First, let's calculate the mass of each element in the given sample of the salt.
Given:
Mass of C = 60.5% of 0.309g = 0.60 * 0.309g = 0.1854g
Mass of H = 6.5% of 0.309g = 0.065 * 0.309g = 0.020085g
Mass of N = 0.0313g
Next, we need to convert the masses of C, H, and N into moles using their respective atomic masses from the periodic table.
The atomic masses (rounded to two decimal places) are:
C (Carbon) = 12.01 g/mol
H (Hydrogen) = 1.01 g/mol
N (Nitrogen) = 14.01 g/mol
Number of moles of C = mass of C / atomic mass of C = 0.1854g / 12.01 g/mol = 0.01544 mol
Number of moles of H = mass of H / atomic mass of H = 0.020085g / 1.01 g/mol = 0.01988 mol
Number of moles of N = mass of N / atomic mass of N = 0.0313g / 14.01 g/mol = 0.00223 mol
Now, let's find the mole ratios of C, H, and N by dividing the number of moles of each element by the smallest number of moles obtained.

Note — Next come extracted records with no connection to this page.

## Reaction sequence 1
(1) IMP => Xanthosine 5'-phosphate. IMP + NAD+ + H2O <=> Xanthosine 5'-phosphate + NADH + H+ (R01130, EC 1.1.1.205). Catalysed by IMP dehydrogenase: guaB (HLPR_07120).
(2) Xanthosine 5'-phosphate => GMP. ATP + Xanthosine 5'-phosphate + Ammonia <=> AMP + Diphosphate + GMP (R01230, EC 6.3.5.2). Catalysed by GMP synthase (glutamine-hydrolysing): guaA (HLPR_07130). Alternatively: ATP + Xanthosine 5'-phosphate + L-Glutamine + H2O <=> AMP + Diphosphate + GMP + L-Glutamate (R01231, EC 6.3.5.2). Catalysed by GMP synthase (glutamine-hydrolysing): guaA.
(3) GMP <=> GDP. ATP + GMP <=> ADP + GDP (R00332, EC 2.7.4.8). Catalysed by guanylate kinase: gmk (HLPR_18030).
(4) GDP <=> GTP. ATP + GDP <=> ADP + GTP (R00330, EC 2.7.4.6). Catalysed by nucleoside-diphosphate kinase: ndk (HLPR_24190).

## Reaction sequence 2
(1) IMP => N6-(1,2-Dicarboxyethyl)-AMP. GTP + IMP + L-Aspartate <=> GDP + Orthophosphate + N6-(1,2-Dicarboxyethyl)-AMP (R01135, EC 6.3.4.4). Catalysed by adenylosuccinate synthase: HLPR_27360.
(2) N6-(1,2-Dicarboxyethyl)-AMP => AMP. N6-(1,2-Dicarboxyethyl)-AMP <=> Fumarate + AMP (R01083, EC 4.3.2.2). Catalysed by adenylosuccinate lyase: purB (HLPR_14230).
(3) AMP <=> ADP. ATP + AMP <=> 2 ADP (R00127, EC 2.7.4.3). Catalysed by adenylate kinase: HLPR_24370.
(4) ADP <=> ATP. ATP + NDP <=> ADP + Nucleoside triphosphate (R00331, EC 2.7.4.6). Catalysed by nucleoside-diphosphate kinase: ndk.

## Reaction sequence 3
(1) 5-Phospho-alpha-D-ribose 1-diphosphate + L-Glutamine => 5-Phosphoribosylamine. 5-Phosphoribosylamine + Diphosphate + L-Glutamate <=> L-Glutamine + 5-Phospho-alpha-D-ribose 1-diphosphate + H2O (R01072, EC 2.4.2.14). Catalysed by amidophosphoribosyltransferase: purF (HLPR_07470).
(2) 5-Phosphoribosylamine => 5'-Phosphoribosylglycinamide. ATP + 5-Phosphoribosylamine + Glycine <=> ADP + Orthophosphate + 5'-Phosphoribosylglycinamide (R04144, EC 6.3.4.13). Catalysed by phosphoribosylamine---glycine ligase: purD (HLPR_07510).
(3) 5'-Phosphoribosylglycinamide => 5'-Phosphoribosyl-N-formylglycinamide. 10-Formyltetrahydrofolate + 5'-Phosphoribosylglycinamide <=> Tetrahydrofolate + 5'-Phosphoribosyl-N-formylglycinamide (R04325, EC 2.1.2.2). Catalysed by phosphoribosylglycinamide formyltransferase 1: purN (HLPR_07490).
(4) 5'-Phosphoribosyl-N-formylglycinamide => 2-(Formamido)-N1-(5'-phosphoribosyl)acetamidine. ATP + 5'-Phosphoribosyl-N-formylglycinamide + L-Glutamine + H2O <=> ADP + Orthophosphate + 2-(Formamido)-N1-(5'-phosphoribosyl)acetamidine + L-Glutamate (R04463, EC 6.3.5.3). Catalysed by phosphoribosylformylglycinamidine synthase: HLPR_07440.
(5) 2-(Formamido)-N1-(5'-phosphoribosyl)acetamidine => Aminoimidazole ribotide. ATP + 2-(Formamido)-N1-(5'-phosphoribosyl)acetamidine <=> ADP + Orthophosphate + Aminoimidazole ribotide (R04208, EC 6.3.3.1). Catalysed by phosphoribosylformylglycinamidine cyclo-ligase: purM (HLPR_07480).
(6) Aminoimidazole ribotide => 5-Carboxyamino-1-(5-phospho-D-ribosyl)imidazole. Reaction R07404. No gene of this genome is placed on this step.
(7) 5-Carboxyamino-1-(5-phospho-D-ribosyl)imidazole <=> 1-(5-Phospho-D-ribosyl)-5-amino-4-imidazolecarboxylate (R07405, EC 5.4.99.18). Catalysed by 5-(carboxyamino)imidazole ribonucleotide mutase: purE (HLPR_07450).
(8) 1-(5-Phospho-D-ribosyl)-5-amino-4-imidazolecarboxylate <=> 1-(5'-Phosphoribosyl)-5-amino-4-(N-succinocarboxamide)-imidazole. ATP + 1-(5-Phospho-D-ribosyl)-5-amino-4-imidazolecarboxylate + L-Aspartate <=> ADP + Orthophosphate + 1-(5'-Phosphoribosyl)-5-amino-4-(N-succinocarboxamide)-imidazole (R04591, EC 6.3.2.6). Catalysed by phosphoribosylaminoimidazole-succinocarboxamide synthase: HLPR_07460.
(9) 1-(5'-Phosphoribosyl)-5-amino-4-(N-succinocarboxamide)-imidazole <=> 1-(5'-Phosphoribosyl)-5-amino-4-imidazolecarboxamide. 1-(5'-Phosphoribosyl)-5-amino-4-(N-succinocarboxamide)-imidazole <=> Fumarate + 1-(5'-Phosphoribosyl)-5-amino-4-imidazolecarboxamide (R04559, EC 4.3.2.2). Catalysed by adenylosuccinate lyase: purB.
(10) 1-(5'-Phosphoribosyl)-5-amino-4-imidazolecarboxamide => 1-(5'-Phosphoribosyl)-5-formamido-4-imidazolecarboxamide. 10-Formyltetrahydrofolate + 1-(5'-Phosphoribosyl)-5-amino-4-imidazolecarboxamide <=> Tetrahydrofolate + 1-(5'-Phosphoribosyl)-5-formamido-4-imidazolecarboxamide (R04560, EC 2.1.2.3). Catalysed by phosphoribosylaminoimidazolecarboxamide formyltransferase / IMP cyclohydrolase: purH (HLPR_07500).
(11) 1-(5'-Phosphoribosyl)-5-formamido-4-imidazolecarboxamide <=> IMP. IMP + H2O <=> 1-(5'-Phosphoribosyl)-5-formamido-4-imidazolecarboxamide (R01127, EC 3.5.4.10). Catalysed by phosphoribosylaminoimidazolecarboxamide formyltransferase / IMP cyclohydrolase: purH.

Dividing by 0.00223 mol (the smallest number of moles):
Ratio of C = 0.01544 mol / 0.00223 mol ≈ 6.92
Ratio of H = 0.01988 mol / 0.00223 mol ≈ 8.91
Ratio of N = 0.00223 mol / 0.00223 mol = 1.00
Based on the obtained ratios, the empirical formula of the salt is C6.92H8.91N. However, we should always simplify the subscripts to the nearest whole numbers.
Rounding the subscripts to the nearest whole numbers, the empirical formula of the salt is C7H9N.